身体能力については未だにエ―ゼルハイトを超えてはいないけれど、彼女は彼女で魔術系の才能に著しくステが振られていたみたいで王宮にいる筆頭魔術士の全ての魔術を会得したそうだ。
こう聞くと魔術が凄い簡単なモノに感じてしまうが実際は多くの知識や精密さが必要とされるので不器用な奴やバカには出来ない。現に勇者でありながら頭の悪い鎌瀬山、不器用な英雄王には扱う事が出来なかった。
そして、普段の言動や見た目から想像がつきにくいが、幼女は日本でも天才の部類に入る人間だ。
うちの高校は偏差値60越えの所謂エリート進学校だった訳でレベルはかなり高い。そんな中で大学模試や学年テストは僕に続き2位にいた。つまり、僕がいなければ間違いなく常にトップを取っていただろう。
そんな彼女だからこそこの短い間で筆頭魔術師クラスにまで至れたのだろう。
あ、因みに一応蜜柑も並程度だが魔術を使えるようになったらしい。
さて、そんな訳で勇者四人はめきめきと力を上げていってる訳で、その尋常ではない成長速度には王達も感嘆の声を上げてしまう程らしい。
僕はそんな鍛練場の横を通りながらみんなが鍛練をしているのを横目に王宮にある書庫へと日々向かって、書物を読み漁っている訳だ。
チートに恵まれていない僕は現代知識でこの世界にアプローチをかけるといった建前になっている。
誰にもそれについて文句が言われないのは英雄王が裏で色々と僕の話しをしたからだと思う。
それにもともと、この異世界には賢人と呼ばれる異界から流れてくる人たちがいるそうだ。
彼等の特徴は言葉は通じるが文字は書けず、ほとんどのものがスキルを何も持っていない。しかし、変わった知識や考えをしており、それにより技術や文化的発展に貢献することがよくあるらしい。
そういう歴史があるからだろうか、王様達は僕に多大な期待を寄せているみたいだ。
その技術的発展ということに関しては彼等の期待に応えてやるつもりではあるが、それが彼等の栄光の発展に繋がるかな関しては首を捻らざるをえない。
これから先、僕は良い意味でも、悪い意味でも世界を動かすつもりだ。
彼等が優秀であるなら生き残れるかも知れないが、そうでないなら消えていく事になるだろう。
英雄王達が訓練をしている中、この世界の歴史と地理に関する書物や植物、魔物図鑑など、かなり幅広い分野を読んだのだが、モノによっては信憑性が不確かなものも多く、特に歴史に関しては、本によって書いてあることがバラバラであった。

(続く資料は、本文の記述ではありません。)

Ortholog: 4-nitrophenol 2-monooxygenase / 4-nitrocatechol 4-monooxygenase, reductase component
KEGG ortholog K21727
Symbol: npcB

## Reactions catalysed
4-Nitrophenol + Oxygen + NADH + H+ <=> 4-Nitrocatechol + NAD+ + H2O (R03023)

## Pathways
Aminobenzoate degradation (map00627)
Microbial metabolism in diverse environments (map01120)

## Cross-references
COG: COG1853

## References
Kitagawa W et al. A novel p-nitrophenol degradation gene cluster from a gram-positive bacterium, Rhodococcus opacus SAO101. J Bacteriol 186:4894-902 (2004) doi:10.1128/JB.186.15.4894-4902.2004
TMEM59L
Organism: Homo sapiens
Protein name: Transmembrane protein 59-like

Ligands in cell-cell communication lists:
1. PTGFRN (Prostaglandin F2 receptor negative regulator): listed by Cellinker (via LIANA), NicheNet v2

結局の所、正確な歴史を知るすべなど現状の僕にはない。
だから、宗教やそのときの経済状況考慮して自分なりに一番整合性をとれるように歴史を解釈した。
地理に関してはとりあえず、このユースティア王国は人間側の二番目に領土が大きい国らしく、僕が予想した通り海には面しておらず、広い平原や山々に恵まれ農業が盛んらしい。
そしてこの国の南に隣接するのが帝国エルヴンガルド。
国土、人口ともに大陸一を誇り、軍事力も他の国と比べて比較にならないほど強大で、まともに対抗できるのはユースティア王国ぐらいだそうだ。
しかし、この二つの国は現在、人類全体の危機にもかかわらず結構仲が悪いらしい。
そのため、一応表だっては敵対していないが、裏ではこそこそと相手を貶しめようと画策してるみたいだし(メイド談)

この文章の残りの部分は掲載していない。